THE PROBLEM:
Once you find the line with "cheV (AFAEC_1598): chemotaxis" in the entries below, return exactly every line from it through the line with "cccA2 (AFAEC_1220): periplasmic".

= = = = =

A KEGG organism pathway
Organism: Aliarcobacter faecis (Prokaryotes > Bacteria > Campylobacterota > Aliarcobacter)

## Interactions and regulation (reference wiring, genes placed by orthology)
L-Noradrenaline/L-Adrenaline activates AFAEC_0726 [qseC].
AFAEC_0726 [qseC] activates AFAEC_0727 [qseB] by phosphorylation.
AFAEC_0727 [qseB] induces expression of fla/AFAEC_1699 [fliC] and motA.
glnD activates AFAEC_2059 [glnB].
L-Noradrenaline/L-Adrenaline is linked to AFAEC_0726 [qseC] (relation type not given).
The complex of cheA + AFAEC_0030 [mcp] group (AFAEC_0030 [mcp], AFAEC_0035 [mcp], AFAEC_0348 [mcp], AFAEC_0740 [mcp], AFAEC_0816 [mcp], AFAEC_1024 [mcp], AFAEC_1327 [mcp], AFAEC_1364 [mcp], AFAEC_1368 [mcp], AFAEC_1369 [mcp], AFAEC_1371 [mcp], AFAEC_1372 [mcp], AFAEC_1374 [mcp], AFAEC_1375 [mcp], AFAEC_1383 [mcp], AFAEC_1439 [mcp], AFAEC_1441 [mcp], AFAEC_1515 [mcp], AFAEC_1583 [mcp], AFAEC_1584 [mcp], AFAEC_1585 [mcp], AFAEC_1586 [mcp], AFAEC_1622 [mcp], AFAEC_1936 [mcp], AFAEC_1937 [mcp], AFAEC_2080 [mcp]) + cheW activates cheY1/cheY2/AFAEC_1224 [cheY], cheB and cheV by phosphorylation.
cheB inhibits AFAEC_0030 [mcp] group by demethylation.
cheR activates AFAEC_0030 [mcp] group by methylation.

## Genes
pstS (AFAEC_2153): phosphate ABC transporter, periplasmic phosphate-binding protein [K02040]
htrA (AFAEC_0182): periplasmic heat shock serine protease HtrA, Do family [K04771; EC 3.4.21.107]
AFAEC_2197: outer membrane efflux protein, TolC family, putative CusC [K07796]
AFAEC_2196: putative copper/silver efflux system, membrane fusion protein CusB [K07798]
AFAEC_2195: CusA family copper/silver efflux pump [K07787]
AFAEC_0726: two-component system sensor histidine kinase QseC [K07645; EC 2.7.13.3]
AFAEC_0727: two-component system response regulator QseB [K07666]
fla (AFAEC_0064): flagellin [K02406]
AFAEC_1699: putative flagellin [K02406]
motA (AFAEC_1815): flagellar motor stator protein [K02556]
dnaA (AFAEC_0001): chromosomal replication initiator protein [K02313]
dltA (AFAEC_1094): D-alanine--[D-alanyl carrier protein] ligase [K03367; EC 6.1.1.13]
dltB (AFAEC_1093): peptidoglycan:teichoic acid D-alanyltransferase [K03739]
dltD (AFAEC_1091): D-alanyl carrier protein:peptidoglycan D-alanyltransferase [K03740]
AFAEC_0894: two-component system response regulator [K18344]
AFAEC_0402: putative CoA ester lyase [K01644; EC 4.1.3.34]
AFAEC_0405: putative (3S)-malyl-CoA thioesterase [K01644; EC 4.1.3.34]
glnD (AFAEC_2062): protein-P-II uridylyltransferase [K00990; EC 2.7.7.59]
AFAEC_2059: nitrogen regulatory protein P-II, GlnB/GlnK [K04751]
glnA (AFAEC_0311): glutamine synthetase [K01915; EC 6.3.1.2]
dctA (AFAEC_2064): C4-dicarboxylate transport protein [K11103]
hyaC (AFAEC_1173): [Ni-Fe] hydrogenase, cytochrome b subunit [K03620]
cheR (AFAEC_1204): MCP protein methyltransferase [K00575; EC 2.1.1.80]
AFAEC_0030: MCP-domain signal transduction protein [K03406]
AFAEC_0035: MCP-domain signal transduction protein [K03406]
AFAEC_0348: Cache sensor-containing MCP-domain signal transduction protein [K03406]
AFAEC_0740: MCP-domain signal transduction protein [K03406]
AFAEC_0816: NIT sensor-containing MCP-domain signal transduction protein [K03406]
AFAEC_1024: Cache sensor-containing MCP-domain signal transduction protein (chemoreceptor zinc-binding domain) [K03406]
AFAEC_1327: Cache sensor-containing MCP-domain signal transduction protein [K03406]
AFAEC_1364: MCP-domain signal transduction protein [K03406]
AFAEC_1368: 4HB sensor-containing MCP-domain signal transduction protein [K03406]
AFAEC_1369: MCP-domain signal transduction protein [K03406]
AFAEC_1371: MCP-domain signal transduction protein [K03406]
AFAEC_1372: Cache sensor-containing MCP-domain signal transduction protein [K03406]
AFAEC_1374: MCP-domain signal transduction protein [K03406]
AFAEC_1375: MCP-domain signal transduction protein [K03406]
AFAEC_1383: 4HB sensor-containing MCP-domain signal transduction protein [K03406]
AFAEC_1439: MCP-domain signal transduction protein [K03406]
AFAEC_1441: Cache sensor-containing MCP-domain signal transduction protein [K03406]
AFAEC_1515: MCP-domain signal transduction protein (DUF3365 domain) [K03406]
AFAEC_1583: MCP-domain signal transduction protein [K03406]
AFAEC_1584: MCP-domain signal transduction protein [K03406]
AFAEC_1585: 4HB sensor-containing MCP-domain signal transduction protein [K03406]
AFAEC_1586: PAS sensor-containing MCP-domain signal transduction protein [K03406]
AFAEC_1622: PAS sensor-containing MCP-domain signal transduction protein [K03406]
AFAEC_1936: MCP-domain signal transduction protein [K03406]
AFAEC_1937: MCP-domain signal transduction protein [K03406]
AFAEC_2080: 4HB sensor-containing MCP-domain signal transduction protein [K03406]
cheW (AFAEC_0507): purine-binding chemotaxis protein CheW [K03408]
cheA (AFAEC_1205): chemotaxis sensory histidine kinase [K03407; EC 2.7.13.3]
cheY1 (AFAEC_0365): chemotaxis regulatory protein [K03413]
cheY2 (AFAEC_1206): chemotaxis regulatory protein [K03413]
AFAEC_1224: two-component system response regulator [K03413]
cheB (AFAEC_1202): MCP protein-glutamate methylesterase (signal receiver domain) [K03412; EC 3.1.1.61, 3.5.1.44]
cheV (AFAEC_1598): chemotaxis signal transduction protein CheV [K03415]
AFAEC_1903: two-component system response regulator c-di-GMP phosphodiesterase, RpfG family [K13815]
petA (AFAEC_0264): ubiquinol cytochrome c oxidoreductase PetABC, [2Fe-2S] subunit [K00411; EC 7.1.1.8]
petB (AFAEC_0263): ubiquinol cytochrome c oxidoreductase PetABC, cytochrome b subunit [K00412]
petC (AFAEC_0262): ubiquinol cytochrome c oxidoreductase PetABC, membrane-bound cytochrome c subunit [K00413]
cccA1 (AFAEC_0683): periplasmic monoheme cytochrome c553 [K08738]
cccA2 (AFAEC_1220): periplasmic monoheme cytochrome c553 [K08738]
AFAEC_1626: cytochrome c [K08738]
ccoN (AFAEC_0233): cytochrome c oxidase CcoNOPQ, cbb3-type, subunit I [K00404; EC 7.1.1.9]
ccoO (AFAEC_0234): cytochrome c oxidase CcoNOPQ, cbb3-type, membrane-bound monoheme cytochrome c subunit II [K00405]
ccoQ (AFAEC_0235): cytochrome c oxidase CcoNOPQ, cbb3-type, subunit IV [K00407]
ccoP (AFAEC_0236): cytochrome c oxidase CcoNOPQ, cbb3-type, membrane-bound monoheme cytochrome c subunit III [K00406]
AFAEC_1322: RND family efflux system, outer membrane channel protein, TolC family [K12340]
AFAEC_1337: RND family efflux system, outer membrane channel protein, TolC family [K12340]
AFAEC_1542: RND family efflux system, outer membrane channel protein, TolC family [K12340]
AFAEC_1169: sigma factor regulatory protein, FecR family [K07165]
AFAEC_2267: sigma factor regulatory protein, FecR family [K07165]

The pathway described above: Two-component system - Aliarcobacter faecis
KEGG pathway afc02020
Class: Environmental Information Processing > Signal transduction

Two-component signal transduction systems enable bacteria to sense, respond, and adapt to changes in their environment or in their intracellular state. Each two-component system consists of a sensor protein-histidine kinase (HK) and a response regulator (RR). In the prototypical two-component pathway, the sensor HK phosphorylates its own conserved His residue in response to a signal(s) in the environment. Subsequently, the phosphoryl group of HK is transferred onto a specific Asp residue on the RR. The activated RR can then effect changes in cellular physiology, often by regulating gene expression. Two-component pathways thus often enable cells to sense and respond to stimuli by inducing changes in transcription.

= = = = =

PROBLEM SOLUTION:
cheV (AFAEC_1598): chemotaxis signal transduction protein CheV [K03415]
AFAEC_1903: two-component system response regulator c-di-GMP phosphodiesterase, RpfG family [K13815]
petA (AFAEC_0264): ubiquinol cytochrome c oxidoreductase PetABC, [2Fe-2S] subunit [K00411; EC 7.1.1.8]
petB (AFAEC_0263): ubiquinol cytochrome c oxidoreductase PetABC, cytochrome b subunit [K00412]
petC (AFAEC_0262): ubiquinol cytochrome c oxidoreductase PetABC, membrane-bound cytochrome c subunit [K00413]
cccA1 (AFAEC_0683): periplasmic monoheme cytochrome c553 [K08738]
cccA2 (AFAEC_1220): periplasmic monoheme cytochrome c553 [K08738]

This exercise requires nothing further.